Şimdi kırsalda benim canım yanmış. Belediye Meclisi’nde halimiz ortada. Kaç yıldır kan kusturuyorlar. Söylenecek başka bir kelime yok. Emin olun kan kusturuyorlar. 70 bin seçmen, 800 bine hükmediyor. Çıkarılan yasadan kaynaklı, doğru olmayan bir uygulama. Madem yasa öyle. Yasayı ben yapamayacağıma göre o zaman o durumda ben uyum sağlayacağım ve o ilçelerde, o seçimi alacağım. Başka çarem yok. Bunu da benim ilçe başkanlarım, ilçe yönetim kurullarım yapacak. Önümüzdeki günlerde Danışma Kurulunu toplayacağım. Orada bunlar gündeme gelecek. Parti içi bir konu ama bunu da kamuoyuna açıklamada hiçbir sakınca görmem. Çalışmayan ilçe başkanı gider” dedi.
“Geçtiğimiz referandumda sandık sonucu alma başarımız yüzde 100...”

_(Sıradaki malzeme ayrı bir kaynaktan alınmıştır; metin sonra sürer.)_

Organism: Xenopus laevis
Source: Gene Ontology annotations
Aspect: molecular function
Evidence codes: IEA electronic annotation

Genes annotated directly (2):
- fcrg.S (FcRgamma subunit S homeolog): enables, IEA
- fcrg.L (FcRgamma subunit L homeolog): enables, IEA

GO term: IgE receptor activity
Combining with an immunoglobulin of the IgE isotype via the Fc region, and transmitting the signal from one side of the membrane to the other to initiate a change in cell activity.
Identifier: GO:0019767
Parent terms: is a immunoglobulin receptor activity
Organism: Arabidopsis thaliana
Source: Gene Ontology annotations
Aspect: molecular function
Evidence codes: IDA direct assay

Genes annotated directly (1):
- AT3G48460 (GDSL-like Lipase/Acylhydrolase superfamily protein): enables, IDA PMID:28510842

GO term: acetylesterase activity
Catalysis of the reaction: an acetic ester + H2O = an alcohol + acetate.
Identifier: GO:0008126
Parent terms: is a short-chain carboxylesterase activity
Phenotype: caudal tuberculum
Species: Danio rerio
Database: ZFIN single-gene phenotypes, by affected structure or process
Description: Brain structure which is part of the diencephalon and is larger than the dorsal thalamus and ventral thalamus. From Neuroanatomy of the Zebrafish Brain.
Identifier: ZFA:0000633
Synonyms: posterior tubercle; posterior tuberculum
Parent terms: is a anatomical entity; is a multi-tissue structure; part of diencephalon
Child terms with annotated genes: corpus mamillare (1); periventricular nucleus of caudal tuberculum (1); paraventricular organ (5)
Aspect: zebrafish anatomy

Genes whose perturbation gives this phenotype (24):
- adgrl3.1 (adhesion G protein-coupled receptor L3.1): (neuron disorganized) AB/EKW + MO1-adgrl3.1 ZDB-PUB-120418-4; (dopaminergic neuron decreased amount) AB/EKW + MO1-adgrl3.1 ZDB-PUB-120418-4; (dopaminergic neuron mislocalised) AB/EKW + MO1-adgrl3.1 ZDB-PUB-120418-4
- arnt2 (aryl hydrocarbon receptor nuclear translocator 2): (dopaminergic neuron decreased amount) arnt2<m1055/m1055> ZDB-PUB-090302-11; (dopaminergic neuron decreased amount) WT + MO3-arnt2 ZDB-PUB-090302-11; (neurosecretory neuron decreased amount) arnt2<m1055/m1055> ZDB-PUB-090302-11
- atp13a2 (ATPase cation transporting 13A2): (dopaminergic neuron decreased amount) atp13a2<nii1/nii1> ZDB-PUB-200613-9
- bsx (brain specific homeobox): (ventral region absent) bsx<m1376/m1376> ZDB-PUB-200626-3
- cdnf (cerebral dopamine neurotrophic factor): (decreased amount) cdnf<hki3/hki3> ZDB-PUB-200708-23; (GABAergic neuron decreased amount) cdnf<hki3/hki3> ZDB-PUB-200708-23
- dla (deltaA): (morphology) dla<hi781Tg> ZDB-PUB-101222-13
- dld (deltaD): (morphology) dld<tr233/tr233> ZDB-PUB-101222-13
- fezf2 (FEZ family zinc finger 2): (physical object quality) fezf2<m808/m808> + MO2-fezf2 + MO3-fezf2 ZDB-PUB-071125-9
- gba1 (glucosylceramidase beta 1): (dopaminergic neuron decreased amount) gba1<sh391/sh391> (TL) ZDB-PUB-150918-13
- gdnfa (glial cell derived neurotrophic factor a): (decreased distribution) gdnfa<ot218/ot218>; ot80Tg (AB) ZDB-PUB-200626-10; (decreased amount) gdnfa<ot218/ot218>; ot80Tg (AB) ZDB-PUB-200626-10
- id3 (inhibitor of DNA binding 3): (has fewer parts of type dopaminergic neuron) WT + MO1-id3 ZDB-PUB-101115-13
- med12 (mediator complex subunit 12): (absent) med12<y82/y82> ZDB-PUB-180314-2
- mib1 (MIB E3 ubiquitin protein ligase 1): (morphology) mib1<ta52b/ta52b> ZDB-PUB-101222-13
- nr4a2a (nuclear receptor subfamily 4, group A, member 2a): (adrenergic neuron decreased amount) WT + MO2-nr4a2a ZDB-PUB-080722-25; (dopaminergic neuron decreased amount) nr4a2a<ot511/ot511>; ot80Tg ZDB-PUB-241014-1
- nr4a2b (nuclear receptor subfamily 4, group A, member 2b): (adrenergic neuron decreased amount) WT + MO2-nr4a2b ZDB-PUB-080722-25
- ntrk2b (neurotrophic tyrosine kinase, receptor, type 2b): (ventral region absent) WT + MO2-ntrk2b ZDB-PUB-190216-5
- otpa (orthopedia homeobox a): (dopaminergic neuron decreased amount) otpa<m866/m866> (AB) ZDB-PUB-070513-14; (decreased amount) otpa<m866/m866>; wz01Tg ZDB-PUB-170119-15; (increased amount) otpa<m866/m866> ZDB-PUB-170119-15; 2 more
- park7 (parkinson protein 7): (dopaminergic neuron decreased amount) park7<zf3397/zf3397> ZDB-PUB-200830-6
- parla (presenilin associated, rhomboid-like a): (dopaminergic neuron dead) ot80Tg + MO1-parla ZDB-PUB-120418-1; (dopaminergic neuron disheveled) ot80Tg + MO1-parla ZDB-PUB-120418-1
- parlb (presenilin associated, rhomboid-like b): (dopaminergic neuron decreased amount) ot80Tg + MO1-parlb ZDB-PUB-120418-1; (dopaminergic neuron dead) ot80Tg + MO1-parlb ZDB-PUB-120418-1; (dopaminergic neuron disheveled) ot80Tg + MO1-parlb ZDB-PUB-120418-1
- per1b (period circadian clock 1b): (dopaminergic neuron disorganized) per1b<sus001Tg/sus001Tg> ZDB-PUB-150213-3; (has fewer parts of type dopaminergic neuron) per1b<sus001Tg/sus001Tg> ZDB-PUB-150213-3
- pink1 (PTEN induced kinase 1): (dopaminergic neuron decreased amount) pink1<zf3398/zf3398> ZDB-PUB-200830-6; (dopaminergic neuron disheveled) ot80Tg + MO4-pink1 ZDB-PUB-120418-1; (dopaminergic neuron decreased amount) pink1<sh397/sh397> ZDB-PUB-210325-6; 3 more
- prkn (parkin RBR E3 ubiquitin protein ligase): (dopaminergic neuron decreased amount) WT + MO1-prkn + MO2-prkn ZDB-PUB-090518-12
- sim1a (SIM bHLH transcription factor 1a): (dopaminergic neuron decreased amount) WT + MO2-sim1a ZDB-PUB-090302-11; (neurosecretory neuron decreased amount) WT + MO2-sim1a ZDB-PUB-090302-11

Further genes annotated to more specific terms (4):
- lrrk2 (leucine-rich repeat kinase 2)
- manf (mesencephalic astrocyte-derived neurotrophic factor)
- th2 (tyrosine hydroxylase 2)
- maoa (monoamine oxidase a)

Özkar, “16 Nisan referandumunda, CHP’nin sandık başlarında yaşanan sıkıntının tekrar yaşanmaması için önlemler alınıyor mu” sorusuna; “Merkez ilçelerden bir bölgede 16 asil ve yedek… Asillerden 10 kişi, bir bölgeden de 6 kişi sandık başına gitmeyen. Buralar boş mu kaldı? Hayır. Gitmeyenlerin yerine en azından müşahit bu sandıkta bekledi. Geçtiğimiz referandumda sandık sonucu alma başarımız yüzde 100. En uzak ilçemiz Günyüzü’nde dahi yüzde 100’e ulaştık. Eskişehir’de bir problemimiz yok. Bizim tüm sandıklarda görevlilerimiz var. Tüm sandıklar gözlemlerimiz altında. Tüm sonuçları YSK ile birlikte eş zamanlı olarak giriyoruz. Islak imzalı sonuçlar, gecenin saat 3’ü de olsa partiye ulaşıyor. Hiç kimsenin o konuda şüphesi olmasın” ifadeleriyle yanıt verdi.

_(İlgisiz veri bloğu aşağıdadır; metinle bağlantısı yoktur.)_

Organism: Homo sapiens
Source: Probes & Drugs

Targets (9):
- MAPT (microtubule associated protein tau): biochemical pActivity 4.75
- FFP: biochemical pActivity 4.75
- ALDH1A1 (aldehyde dehydrogenase 1 family member A1): biochemical pActivity 4.62
- TDP1 (tyrosyl-DNA phosphodiesterase 1): biochemical pActivity 7.0
- EGFR (epidermal growth factor receptor): inhibitor; biochemical pActivity 5.39
- KMT2A (lysine methyltransferase 2A): biochemical pActivity 4.4
- LCK (LCK proto-oncogene, Src family tyrosine kinase): inhibitor; biochemical pActivity 5.1
- MEN1 (menin 1): biochemical pActivity 4.4
- HPGD (15-hydroxyprostaglandin dehydrogenase): biochemical pActivity 5.0

Compound: LAVENDUSTIN A
Organism: Mus musculus
Source: miEAA, NPInter mature

microRNAs (28):
- mmu-miR-291b-3p
- mmu-miR-542-3p
- mmu-miR-20a-3p
- mmu-miR-294-3p
- mmu-miR-374b-3p
- mmu-miR-23b-3p
- mmu-miR-155-5p
- mmu-miR-300-3p
- mmu-miR-130a-3p
- mmu-miR-329-3p
- mmu-miR-20b-3p
- mmu-miR-130b-3p
- mmu-miR-186-3p
- mmu-miR-362-3p
- mmu-miR-124-3p
- mmu-miR-23a-3p
- mmu-miR-1931
- mmu-miR-764-3p
- mmu-miR-6383
- mmu-miR-654-3p
- mmu-miR-671-3p
- mmu-miR-93-3p
- mmu-miR-674-3p
- mmu-miR-291a-3p
- mmu-miR-106a-5p
- mmu-miR-3470a
- mmu-miR-17-3p
- mmu-miR-106b-3p

microRNA set: Bicd2
Gene set: RNA Modification (GO:0009451)
Species: Homo sapiens
Database: Enrichr library GO Biological Process 2026
Set type: genes annotated to a Gene Ontology biological process
Resource: http://www.geneontology.org/

Genes (67):
JMJD6, QTGAL, A1CF, NOP58, CDK5RAP1, DTWD2, MRM1, APOBEC3F, LCMT2, RBM15B, TFB1M, FBL, METTL2A, NSUN2, OSGEP, TRUB2, THUMPD1, METTL3, TRIT1, METTL14, AARS1, QTMAN, SSB, TRDMT1, TRMT9B,
RPUSD3, SYNCRIP, APOBEC3G, APOBEC1, PUS3, TRMT11, FBLL1, TRMT112, METTL6, TRMT1, ALKBH7, THG1L, NSUN6, ADAR, BCDIN3D, ELP5, DTWD1, HNRNPAB, RBM15, ALKBH1, NAT10, FTSJ1, NOP56, PUS7L, TSR3,
RPUSD4, ADARB1, TRUB1, SNU13, QNG1, MEPCE, PARN, FTSJ3, NSUN4, NOP10, HENMT1, THUMPD2, PUS7, ANKRD16, SARS1, METTL1, WDR4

“Yılmaz Büyükerşen cumhurbaşkanı olduğu zaman…”
2019’da yapılacak Cumhurbaşkanlığı seçimleri için gönlünden geçen adayın ismini de açıklayan Özkar, “Yılmaz Büyükerşen idaredeki ve kalkınmadaki basiretini Eskişehir’de gösterdi. Anadolu Üniversitesi’nde gösterdi. Anadolu Üniversitesini marka yaptı. Cumhurbaşkanı olduğu zaman emimin Türkiye Cumhuriyeti’ni de tüm dünyada genel geçer bir marka halinde ortaya koyacaktır, sunacaktır. Hiç kimsenin şüphesi olmasın. Olacak inşallah” dedi.
“Termik santralin yapılacağı bölgede çadır kuracağım…”

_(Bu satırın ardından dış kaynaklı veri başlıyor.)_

Macrod1, Swsap1, Ripk2, Faap24, Dctpp1, Hspd1, Dhfr, Plk2, Bcl2l2, Mpnd, Sirt2, Yju2, Rbm38, Sphk1, Dhx36, Hipk1, Rxra, Arid1a, Eya4, Btg2, Pum2, Ackr3, Cul4a, Plk3, Egfr,
Get4, Rnf8, Rcn3, Oxr1, Rnf183, Dnajb2, Zfp36l1, Alkbh3, Mad2l2, Cdc5lrt8, Prnp, Dapk1, Becn2, Mapk1, Hnrnpl, Smdt1, Vasn, Mus81, Nrep, Mlh1, Xrcc2, Insig2, Tlk2, Mirlet7g, Pycard,
Fance, Pias1, Lars1, Pidd1, Eef1e1, Foxn3, Cr1l, E2f1, Chrna4, Cry1, Fxyd2, Slc38a2, Dnmt3a, Mtmr3, Hnrnpk, Pold2, Plscr1, Neil2, Fmr1, Atox1, Bbc3, Adrb2, Rad51, Pdia4, Ugt1a1,
Riox1, Hrk, Pdcl3, Atf6b, Elof1, Mir9-2, Plk5, Ubxn4, Pnpla8, Trim25, Taf5l, Topors, Pex2, Aff1, Parp3, Efhd1, Susd6, Canx, Slf1, Macrod2, Apc, Bmpr2, Ado, Nupr2, Dnajb12,
Zswim7, Mlh3, Atg5, Rnaseh2a, Prdx5, Tex15, Rgcc, Fos, Hdgfl2, Taok3, Ccdc13, Spi1, Alkbh7, Niban1, Serpinb6e, Rad21, Vegfa, Oprm1, Dmap1, Igf2bp1, Grm2, 4930447C04Rik, Rfc3, Msh6, Cbl,
Prkcd, Polh, Ptk2b, Man1a, Ddx11, Stxbp4, Pam, Spindoc, Pex10, Rasgrf1, Fxn, Mcm4, Dhrs2, Cers2, Zdhhc20, Cdc14b, Gabarap, Grm5, Bard1, Sik2, Psmd14, Tmx1, Mcm9, Cbx5, Ei24,
Herpud2, Cln3, Terb2, Grina, Bbs1, Tfeb, Ap5s1, Ubr5, Parp10, Dnajc3, Mfsd2a, Il18rap, Dnajc10, Zbtb7a, Mpo, Fignl1, Avpr1a, Pik3r2, Traip, Pak2, Wnt1, Ercc8, Adam8, Aqp2, Dele1,
Pdgfrb, Znhit1, Polk, Keap1, Kptn, Pak3, Fas, Neil3, Tmigd1, Stc2, Smarcad1, Pink1, Nr4a2, Opa1, Kdm2a, Alox5, Pdia2, Oser1, Smarca2, Il1a, Taf6l, Zdhhc16, Ube4a, Oprd1, Stx4a,
Trp73, Phlda3, Ang4, 4931406C07Rik, Lrrc8d, Braf, Nos3, Nrde2, Fyn, Rint1, Spo11, Cftr, Klf10, Cspg5, Slc1a2, Ccar2, Inava, Sigmar1, Chordc1, Ash2l, Terf2, Tbc1d24, Tldc2, Atf4, Impact,
Adam17, Ppp4r3a, Rad52, Ctnna1, Ube2a, Abi3, Bmp4, Dag1, Kdm4d, Vash1, Morf4l1, Hspb1, Prkch, Ufl1, Smarcd2, Txndc12, Plekha1, Adm, Yeats4, Pak5, Ube2w, Thy1, Daxx, Kcnk2, Fbxo6,
Kash5, Trex2, Amfr, Endog, Atad3a, Calr3, Mag, Map2k2, Ptgis, Slc4a11, Sfr1, Hmox1, Sox4, Mapk9, Gas6, Foxo3, Mgmt, Mtarc2, Phf13, Fbxo45, Eya1, Rad50, Pnp, Fbp1, Abl1,
Poldip2, G6pdx, Sirpa, Chl1, Mybbp1a, Setmar, Socs5, Rbm11, Crhr2, Brsk2, Rpain, Cenpx, Usp16, Slx1b, Mir434, Ddb2, Ube2b, Slc7a5, Shld3, Gigyf2, Ang, Mcm7, Mcrs1, Pycr2, Cul4b,
Esco2, Atxn7, Txndc2, Hyou1, Usp14, Romo1, Rnf152, Tbx3, Ppp4c, Net1, Nsd2, Alb, Nr1h3, Rpl26, Slc25a14, Sdhd, Gnb1, Actl6a, Gtf2h4, Cd36, Sin3a, Prkd1, Polb, Skil, Cntf,
Clspn, Rmi2, Bmal1, Aim2, Ezh2, Slu7, Tmub2, G6pd2, Smarcb1, Bmpr1a, Zfp217, Aen, Mgst1, Ubxn1, Crebbp, Trpv4, Cul3, Cep63, Vkorc1l1, Trim13, Npepps, Bex1, Spidr, Mios, Wdr24,
Ube2n, Seh1l, Tsc2, Zc3h12a, Wfs1, Ints7, Atg7, Bad, Nf1, Rhno1, Tgfb2, Gata6, Inhba, Commd1, Nbr1, Cidea, Usp9x, Nuggc, Rock2, Csprs, Mapk14, Taf10, Rhoa, Trib3, Rtn4r,
Mpg, Brcc3, Atg14, Hp1bp3, Cdkn2d, Sf3b3, Sod3, Inip, Car2, Has2, Rpa2, Tfap4, Moap1, Pierce1, Recql5, Epha2, Bach1, Svip, Zfp830, Derl1, Pole2, Cadps2, Brd8, Erlin2, Kin,
Nuak2, Axl, Kdm6a, Gorasp2, Scap, Myh13, Pole3, Fcor, Cep290, Fancd2, Marf1, Cbx1, Mapk11, Slc34a1, Aktip, Mre11a, Sirt7, Zbtb8os, Ufm1, Npas4, Wdr59, Helq, Lrrc8e, Clec16a, Pex12,
Mtarc1, Tmco1, Ninj1, Mcm5, Exo1, Xpc, Saxo1, Wipi1, Cops3, Senp2, Smarcd1, Psmc6, Erbb2, Smpd3, Alox15, Taf7, Macroh2a1, Rfc2, Ddit4, Spp1, Eepd1, Omg, Sem1, Ggt1, Pcgf2,
Zmiz1, Tnks1bp1, Elapor1, Nrros, Prdx3, Pwwp3a, Ppif, Atg13, Rbl1, Uchl3, Tfpt, Hus1, Flywch1, Clcn2, Rtn4, Rtcb, Hmgn1, Arhgef10l, Rhob, Fbln5, Htra2, Stub1, Sqstm1, Nqo1, Rfc1,
Nck1, Chd2, Hic1, Drd1, Fam168a, Cdc5l, Smarcc1, Atrx, Vrk2, Spop, Ndnf, Parp6, Rbbp8, Aatf, Tbx2, Usp10, Zfp365, Prdx1, Ino80d, Slc7a11, Tmbim6, P4hb, Stat3, Gm42742, Bcl2,
Mtr, Msh4, Rps3, Cdk5rap3, Crebrf, Spred2, Abl2, Aqp5, Taf12, Mir204, Brca1, Eif2ak1, Myc, Tsnax, C1qbp, Rev3l, Isl1, Egln3, Pak4, Lamb2, Pik3r1, D130043K22Rik, Nudt15, Zkscan3, Rexo4,
Jun, Hspa8, Mat2a, Ang2, Tfec, Nr1h2, Fancb, Kat2b, Sesn2, Sesn3, Kcmf1, Abcc1, Rrm1, Ambp, Ube2t, Gch1, Jund, Asns, Fnip2, Lipe, Aldh3b1, Chchd4, Map3k5, Hsp90ab1, Alkbh8,
Tnf, Rps6ka6, Ubxn10, Ap5z1, Hsf3, Rtn4rl1, Bcap31, Prkdc, Tmem33, Smarce1, Manf, Scara5, Nedd4, Ins2, Klhl22, Firrm, Fancf, Nsmce2, Ppm1d, Radx, Reg3b, Uba1y, Pik3c2b, Map2k7, Snai1,
Cops5, Nabp2, Cflar, Adcy8, Yod1, Atp7a, Meioc, Ptgs2, Bend2, Tulp3, Faf1, Bid, Icmt, Mettl1, Ctps1, Trp63, Samtor, Tpt1, Smarcd3, Rrm2, Xrcc1, Tet1, Ube2j1, Erlec1, Lcn2,
App, Wnt16, Tbc1d7, Zfp976, Mcm2, Sec61b, Bpgm, Vps13a, Vhl, Scn7a, Akt1, B2m, Eya3, Vps72, Mc1r, Castor1, Rnf103, Mnt, Aif1, Tdp2, Pml, H13, Edem1, Ndufs6, Kras,
Fem1b, Uimc1, Cryge, Cip2a, Eef2, Slc12a6, Blm, Ier3, Rnaseh2b, Creb3, Shld2, Crygf, Htatsf1, Mylk, Rest, Foxo4, Sel1l2, Fads2, Os9, Brsk1, Csnk2a1, Ripor1, Mt1, Calr, Pms2,
Hsph1, Pgk1, Erp27, Xrn2, Tcim, Creb3l1, Man1b1, Xiap, Ect2, Pdcd10, Poll, Exo5, Htt, Recql4, Cryab, Rbbp5, Bbs10, Smc6, Mup1, Psmd10, Pmaip1, Pin1, Peli1, Stau2, Ces1d,
Prkaca, Sncg, Nhej1, Mt3, Ywhag, Prkaa1, Myod1, Mapk8ip2, Mir214, Myo6, Plk1, Foxa3, Mmp14, Rad17, Erlin1, Pyroxd1, Mcu, Spring1, Usp13, Mapk3, Nudt1, Fis1, Rnf121, Tnr, St8sia1,
Nabp1, Ttf2, Erp44, Ppp4r3c1, Pigbos1, Marchf6, Ybx1, Abcc9, Egln2, Cdc45, Cebpb, Parp16, Thbs1, Kmt5b, Tiprl, Ybx3, Chchd2, Rnf7, Wdr45b, Nek11, Derl3, Zbtb40, Kcnj8, Scly, Cdca5,
Ddit3, Gcgr, Mid1, Map1lc3b, Gpx2, Rgma, Aqp3, Scn11a, Brf2, Nox1, Ankzf1, Morf4l2, Rraga, Xrcc5, Cd44, Dnajc18, Gtf2h2, Bcl2l1, Gins3, Rad51ap1, Atf2, Aup1, Smarca5, Xrcc3, Arnt,
Cdkn3, Prkaa2, Ints3, Ero1a, Cd74, Clu, Slc8a1, Rtca, Hk3, Zfp385a, Ino80b, Rad23b, Was, Hspb8, Zfp580, Asb11, Smarcal1, Stac, Dysf, Rbbp6, Tipin, Samhd1, Ppp5c, Sgk1, Bdkrb2,
Majin, Plin2, Oxsr1, Yy1, Tmem258, Etv5, Enpp1, Gfral, Terb1, Nbn, Nfrkb, Bhlha15, Vav3, Btk, Gabarapl1, Hinfp, Nlk, Faf2, Supt7l, Hapstr1, Sycp1, Actr5, Slc1a1, Smarca4, Matn2,
Tnfaip3, Ogt, Pdx1, Smarcc2, Ngfr, Cbs, Serpinb6b, Bcl7c, Lmna, Rmi1, Rragd, Hsf2bp, Anxa1, Tert, Met, Trex1, Fgf10, Aplf, Casp1, Ercc6l, Fanci, Wnt9b, Babam1, Cdip1, Rbm24,
Cdc7, Morc2b, Gtf2h5, Gstm7, Ppef2, Dyrk3, Cul1, Parp9, Ecrg4, Ruvbl1, Mir137, Capn1, Shprh, Prap1, Rad51c, Cetn2, Nampt, Stk38, Atp2a1, Mtrex, Slc9a1, Vps41, Ddb1, Cited2, Rbm4,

Eskişehir’e kurulması planlanan termik santralle ilgili de konuşan Özkar, termik santralin yapılacağı bölgede çadır kuracağını açıkladı. Özkar, “Cumhuriyet Halk Partisi İl Başkanı olarak, termik santralin yapılacağı bölgede çadır kuracağım. Eylemlilik oradan devam edecek. Ben gideceğim, gelen gelir. Genel Başkanın adalet yürüyüşü gibi ben de tek başıma bu eylemi başlatacağım. Toprağını sever gelir” ifadelerini kullandı.